Outro ponto levantado na entrevista é que o gaming moderno já não tolera interfaces que exigem aprendizado longo. Com a explosão dos jogos mobile e o crescimento dos jogos casuais, o público se diversificou absurdamente. Uma pessoa de 50 anos que nunca jogou videogame na vida pode estar baixando um jogo no celular agora mesmo. Esse jogador não tem paciência para tutoriais intermináveis nem para menus com dezenas de opções aninhadas. Ele precisa entender o que fazer em segundos. E a única forma de garantir isso é com um UI/UX pensado com profundidade desde o primeiro rascunho do projeto, não adicionado às pressas nas semanas finais antes do lançamento.

Retenção e Monetização: O Design Virou Motor de Negócio

O Dr. Gupta foi bastante claro sobre como a economia dos jogos evoluiu junto com os hábitos dos jogadores. Hoje, muitos dos títulos mais bem-sucedidos do mercado são gratuitos. Não existe mais necessariamente uma etiqueta de preço na porta de entrada. O modelo free-to-play mudou completamente a forma como o sucesso de um jogo é medido. Em vez de buscar vendas iniciais, os estúdios agora vivem e morrem pela capacidade de manter jogadores engajados durante semanas e meses.

Se a retenção é o que importa, então entregar uma experiência de qualidade é inegociável. E o UI/UX está no coração dessa entrega. Na prática, isso vai muito além de menus e botões. Cobre tutoriais, experiências de novos jogadores, sistemas de recompensa, loops de feedback e o ritmo geral do jogo. Todos esses elementos moldam como o jogador se sente, e esse sentimento decide se ele vai continuar voltando aos seus jogos favoritos.

Do ponto de vista de negócio, isso representa uma mudança enorme. O UI/UX não é mais algo que acontece no final do desenvolvimento de um jogo. Ele se tornou um motor central tanto de engajamento quanto de receita.

Monetização e Design: Uma Relação Mais Honesta do Que Parece

A palavra monetização em jogos muitas vezes carrega uma conotação negativa, e não é difícil entender o porquê.

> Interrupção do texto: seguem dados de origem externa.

Organism: Danio rerio
Source: Gene Ontology annotations
Aspect: molecular function
Evidence codes: IBA biological aspect of ancestor; IEA electronic annotation

Genes annotated directly (1):
- adi1: enables, IEA; IBA

GO term: acireductone dioxygenase [iron(II)-requiring] activity
Catalysis of the reaction: 1,2-dihydroxy-5-(methylthio)pent-1-en-3-one + O2 = 4-methylthio-2-oxobutanoate + formate + H+.
Identifier: GO:0010309
Synonyms: 1,2-dihydroxy-3-keto-5-methylthiopentene dioxygenase activity; acireductone dioxygenase (Fe2+-requiring) activity
Parent terms: is a oxidoreductase activity, acting on single donors with incorporation of molecular oxygen, incorporation of two atoms of oxygen
Gene set: IPO7
Species: Homo sapiens
Database: Harmonizome dataset Pathway Commons Protein-Protein Interactions
Description: importin 7. The importin-alpha/beta complex and the GTPase Ran mediate nuclear import of proteins with a classical nuclear localization signal. The protein encoded by this gene is a member of a class of approximately 20 potential Ran targets that share a sequence motif related to the Ran-binding site of importin-beta. Similar to importin-beta, this protein prevents the activation of Ran's GTPase by RanGAP1 and inhibits nucleotide exchange on RanGTP, and also binds directly to nuclear pore complexes where it competes for binding sites with importin-beta and transportin. This protein has a Ran-dependent transport cycle and it can cross the nuclear envelope rapidly and in both directions. At least four importin beta-like transport receptors, namely importin beta itself, transportin, RanBP5 and RanBP7, directly bind and import ribosomal proteins. [provided by RefSeq, Jul 2008] (NCBI Entrez Gene Database, 10527)
Link: http://www.ncbi.nlm.nih.gov/gene/10527
Set type: interacting protein
Association: protein-protein associations from low-throughput or high-throughput protein-protein interaction data
Measurement: association by data aggregation

Genes (1886):
AAK1, AARS1, AASS, ABAT, ABCB7, ABCD1, ABCD3, ABCE1, ABCF1, ABCF3, ABLIM1, ABLIM3, ABO, ACAA1, ACACA, ACAD9, ACAT1, ACLY, ACO2, ACOT8, ACOX1, ACP1, ACSL1, ACSL3, ACSL4,
ACSM3, ACTB, ACTC1, ACTG1, ACTG2, ACTL6A, ACTN1, ACTN2, ACTN3, ACTN4, ACTR1A, ACTR2, ACTR3, ADAMTSL4, ADK, ADNP, ADRM1, AFG2A, AFG3L2, AGFG1, AGK, AGPAT5, AGPS, AGRN, AHCY,
AHCYL1, AHCYL2, AHNAK, AIFM1, AIMP1, AIMP2, AIRE, AK2, AKAP8, AKAP8L, AKR7A2, ALAD, ALB, ALDH18A1, ALDH1B1, ALDH1L2, ALDH2, ALDH3A2, ALDOA, ALDOC, ALG1, ALYREF, ANAPC1, ANAPC2, ANAPC7,
ANKHD1, ANKRD17, ANKRD28, ANKRD52, ANLN, ANP32A, ANP32B, ANXA1, ANXA11, ANXA2, ANXA6, ANXA7, AP1B1, AP1G1, AP2A1, AP2B1, AP2M1, AP2S1, AP3B1, AP3D1, AP3S1, APEH, APEX1, APMAP, APOB,
APOE, APRT, ARCN1, ARF1, ARF4, ARF5, ARFGEF1, ARFGEF2, ARFIP1, ARG1, ARGLU1, ARHGAP1, ARHGAP4, ARHGEF1, ARHGEF2, ARHGEF7, ARID1A, ARL1, ARL2, ARL8B, ARPC1A, ARPC2, ARPC3, ARPC4, ARPC5,
ASAH1, ASNS, ASPH, ASPRV1, ASS1, ATAD1, ATAD3A, ATAD3B, ATAD3C, ATG7, ATIC, ATL3, ATP1A1, ATP1A2, ATP1A3, ATP1A4, ATP1B3, ATP2A1, ATP2A2, ATP2A3, ATP2B1, ATP2B2, ATP2B3, ATP2B4, ATP4A,
ATP5F1A, ATP5F1B, ATP5F1C, ATP5ME, ATP5MF, ATP5MK, ATP5PB, ATP5PO, ATP6V1A, ATP6V1B2, ATP6V1H, ATR, ATXN10, ATXN2L, AUP1, AURKA, AURKB, AZI2, B3GNT1, BABAM2, BAG2, BAG6, BAZ1A, BCAP31, BCAS2,
BCLAF1, BCR, BID, BLVRB, BMP2K, BOLA2, BRD2, BRD4, BRD7, BRD8, BSG, BTAF1, BUB1, BUB1B, BUB3, BYSL, BZW1, BZW2, C1QBP, CA9, CACYBP, CAD, CALCOCO2, CALML3, CALML5,
CALR, CALU, CAMK1D, CAMK2D, CAMK2G, CAMKK2, CAND1, CANX, CAP1, CAPG, CAPN1, CAPN2, CAPNS1, CAPRIN1, CAPZA1, CAPZB, CARD10, CARD9, CARS1, CAT, CAVIN1, CBL, CBLB, CBR1, CBX3,
CCAR1, CCDC85C, CCM2L, CCN1, CCNB1, CCNC, CCNT1, CCT2, CCT3, CCT4, CCT5, CCT6A, CCT7, CCT8, CD2AP, CD44, CD46, CD59, CD81, CD9, CDC16, CDC20, CDC23, CDC27, CDC37,
CDC42, CDC42BPB, CDC42EP1, CDC5L, CDC73, CDIPT, CDK1, CDK19, CDK2, CDK3, CDK5, CDK9, CDKN2AIP, CDSN, CEPT1, CERS1, CETN1, CETN2, CETN3, CFL1, CFL2, CFTR, CHCHD3, CHD1L, CHD4,
CHD6, CHD8, CHEK1, CHERP, CHI3L1, CHLSN, CHMP2A, CHMP4B, CHTF18, CIP2A, CIRBP, CKAP4, CKAP5, CLASP1, CLCC1, CLDN3, CLGN, CLIC1, CLINT1, CLN6, CLPB, CLPP, CLPTM1, CLPX, CLTA,
CLTC, CLTCL1, CNBP, CNDP2, CNN2, CNOT1, CNOT10, CNOT11, CNOT12, CNOT3, COASY, COL8A1, COLGALT1, COMT, COPA, COPB1, COPB2, COPE, COPG1, COPG2, COPS5, COPZ1, CORO1B, CORO1C, CORO7,
COXFA4, CPNE1, CPSF2, CPSF3, CPSF6, CPSF7, CPT1A, CRKL, CS, CSDE1, CSE1L, CSK, CSNK1A1, CSNK2A1, CSNK2B, CSTB, CSTF1, CSTF3, CTNNA1, CTNND1, CTPS1, CTPS2, CTSD, CTSH, CTTN,
CUL1, CUL3, CUL4A, CUL4B, CWC15, CYB5R3, CYFIP1, CYFIP2, CYP51A1, CYRIA, CYRIB, DAGLB, DAPK3, DARS1, DAZAP1, DBN1, DCAF1, DCD, DCPH1, DCTN2, DDB1, DDOST, DDR1, DDX1, DDX17,
DDX18, DDX19A, DDX19B, DDX20, DDX21, DDX39A, DDX39B, DDX3X, DDX41, DDX42, DDX47, DDX5, DDX52, DDX6, DECR1, DEPDC7, DHCR24, DHCR7, DHRS7, DHRS7B, DHX15, DHX16, DHX29, DHX30, DHX9,
DIAPH1, DICER1, DIDO1, DIMT1, DLAT, DLD, DLST, DMAP1, DNAJA1, DNAJA2, DNAJA3, DNAJA4, DNAJB1, DNAJB11, DNAJB12, DNAJB6, DNAJC10, DNAJC13, DNAJC7, DNAJC9, DNM1, DNM1L, DNM2, DNM3, DNMT1,
DOCK5, DOCK8, DPM1, DPYSL2, DRG1, DSC1, DSG1, DSP, DST, DTD1, DTYMK, DUT, DYNC1H1, DYNC1I2, DYNC1LI1, DYNC1LI2, DYNLL1, EBNA1BP2, ECPAS, ECT2, EDC4, EEA1, EEF1A1, EEF1A2, EEF1B2,
EEF1D, EEF1E1, EEF1G, EEF2, EFTUD2, EGFR, EHD1, EHD4, EHMT1, EIF2B4, EIF2D, EIF2S1, EIF2S3, EIF3A, EIF3B, EIF3C, EIF3D, EIF3E, EIF3F, EIF3G, EIF3H, EIF3I, EIF3K, EIF3L, EIF4A1,
EIF4A2, EIF4A3, EIF4E, EIF4ENIF1, EIF4G1, EIF4G2, EIF4G3, EIF4H, EIF5B, ELAC2, ELAVL1, ELF2, ELMO2, ELOC, ELP1, EMD, EML4, ENAH, ENO1, EP400, EPB41L2, EPB41L3, EPHX1, EPPK1, EPRS1,
EPS15L1, EPS8L2, ERAL1, ERCC1, ERCC3, ERCC4, ERCC6L, ERGIC3, ERLIN1, ERLIN2, ERP44, ESD, ESYT1, ESYT2, ETF1, ETFA, ETV6, EWSR1, EXOC2, EXOC4, EXOC5, EXOC7, EXOSC10, EZR, F7,
FABP5, FAF1, FAF2, FAM120A, FANCD2, FANCI, FAR1, FARSB, FASN, FAT1, FBL, FBXO22, FBXO25, FBXO6, FBXW7, FBXW8, FDFT1, FEN1, FER, FERMT1, FERMT2, FERMT3, FHOD1, FIS1, FKBP1A,
FKBP4, FKBP5, FKBP8, FLG, FLG2, FLII, FLNA, FLNB, FLNC, FOXK1, FOXK2, FSCN1, FUBP1, FUBP3, FUS, G3BP1, G6PD, GAK, GALK1, GANAB, GAPDH, GARS1, GART, GATAD2A, GCDH,
GCN1, GDPD1, GEMIN4, GEMIN5, GEMIN6, GET4, GFPT1, GFPT2, GLRX3, GLUD1, GMFB, GMPS, GNA12, GNA13, GNAI2, GNAI3, GNAL, GNAO1, GNAS, GNAT3, GNB1L, GNB3, GNL3, GNPAT, GOLGA2,
GOLGA7, GOLGB1, GOT1, GP1BB, GPAT4, GPI, GPRC5A, GPS2, GRB2, GRK2, GRK3, GRWD1, GSDME, GSK3A, GSK3B, GSN, GSTK1, GSTM1, GSTM3, GSTP1, GTF2B, GTF2I, GTF3C1, GTF3C2, GTF3C3,
GTF3C4, GTF3C5, GTF3C6, GTPBP1, GULP1, GYS1, H1-0, H1-1, H1-10, H1-4, H1-5, H2AC19, H2AC6, H2BC13, H2BC17, H2BC9, H3-4, H3C2, H4C6, HACD3, HACL2, HADHA, HADHB, HARS1, HASPIN,
HAT1, HAUS7, HAX1, HBA2, HBE1, HBG1, HBG2, HBS1L, HBZ, HCLS1, HDAC1, HDAC2, HDAC6, HDHD5, HDLBP, HEATR1, HEATR3, HEBP1, HEBP2, HECTD1, HELLS, HIC2, HIGD1A, HIP1, HIP1R,
HIRA, HK2, HLA-A, HLA-B, HLA-C, HLTF, HM13, HMGA1, HMGB1, HMGB2, HNRNPA0, HNRNPA1, HNRNPA2B1, HNRNPA3, HNRNPAB, HNRNPC, HNRNPD, HNRNPDL, HNRNPF, HNRNPH1, HNRNPH2, HNRNPH3, HNRNPK, HNRNPL, HNRNPM,
HNRNPR, HNRNPU, HNRNPUL1, HNRNPUL2, HP, HP1BP3, HRNR, HSD17B10, HSD17B12, HSD17B4, HSP90AA1, HSP90AA2P, HSP90AA4P, HSP90AB1, HSP90AB2P, HSP90AB4P, HSP90B1, HSPA12A, HSPA1B, HSPA1L, HSPA4, HSPA4L, HSPA5, HSPA6, HSPA7,
HSPA8, HSPA9, HSPB1, HSPBP1, HSPD1, HSPE1, HSPH1, HTATSF1, HTRA1, HUWE1, HYOU1, IARS1, IDH1, IDH2, IDH3A, IDH3B, IDH3G, IDS, IFIH1, IFIT5, IGBP1, IGF2BP1, IGF2BP2, IGF2BP3, IGF2R,
IGHA1, IGHG1, IGHM, IGKV1-5, IGLC1, IKBIP, IKBKB, IKBKE, IKBKG, ILF2, ILF3, ILKAP, IMMT, IMPDH2, INPP4B, INPPL1, INTS1, INTS3, INTS6, INTS8, IPO13, IPO4, IPO5, IPO8, IPO9,
IQGAP1, IQGAP2, IQGAP3, IRAK1, IRS4, IST1, ITGA2, ITGA3, ITGA4, ITGA5, ITGA6, ITGB1, ITGB2, ITGB4, ITPK1, ITPR3, ITSN2, JUP, KANSL1, KARS1, KCTD12, KDELR2, KDM1A, KEAP1, KHDRBS1,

Loot boxes agressivas, mecânicas de pay-to-win e notificações que parecem mais extorsão do que convite já afastaram muita gente de títulos que poderiam ter sido experiências incríveis. Mas o Dr. Gupta apresenta uma perspectiva diferente sobre o tema: quando a monetização é integrada ao design de forma ética e inteligente, ela pode ser quase invisível ao jogador, e ainda assim extremamente eficaz para o negócio. O segredo está em alinhar o que o estúdio precisa gerar de receita com o que o jogador realmente quer consumir.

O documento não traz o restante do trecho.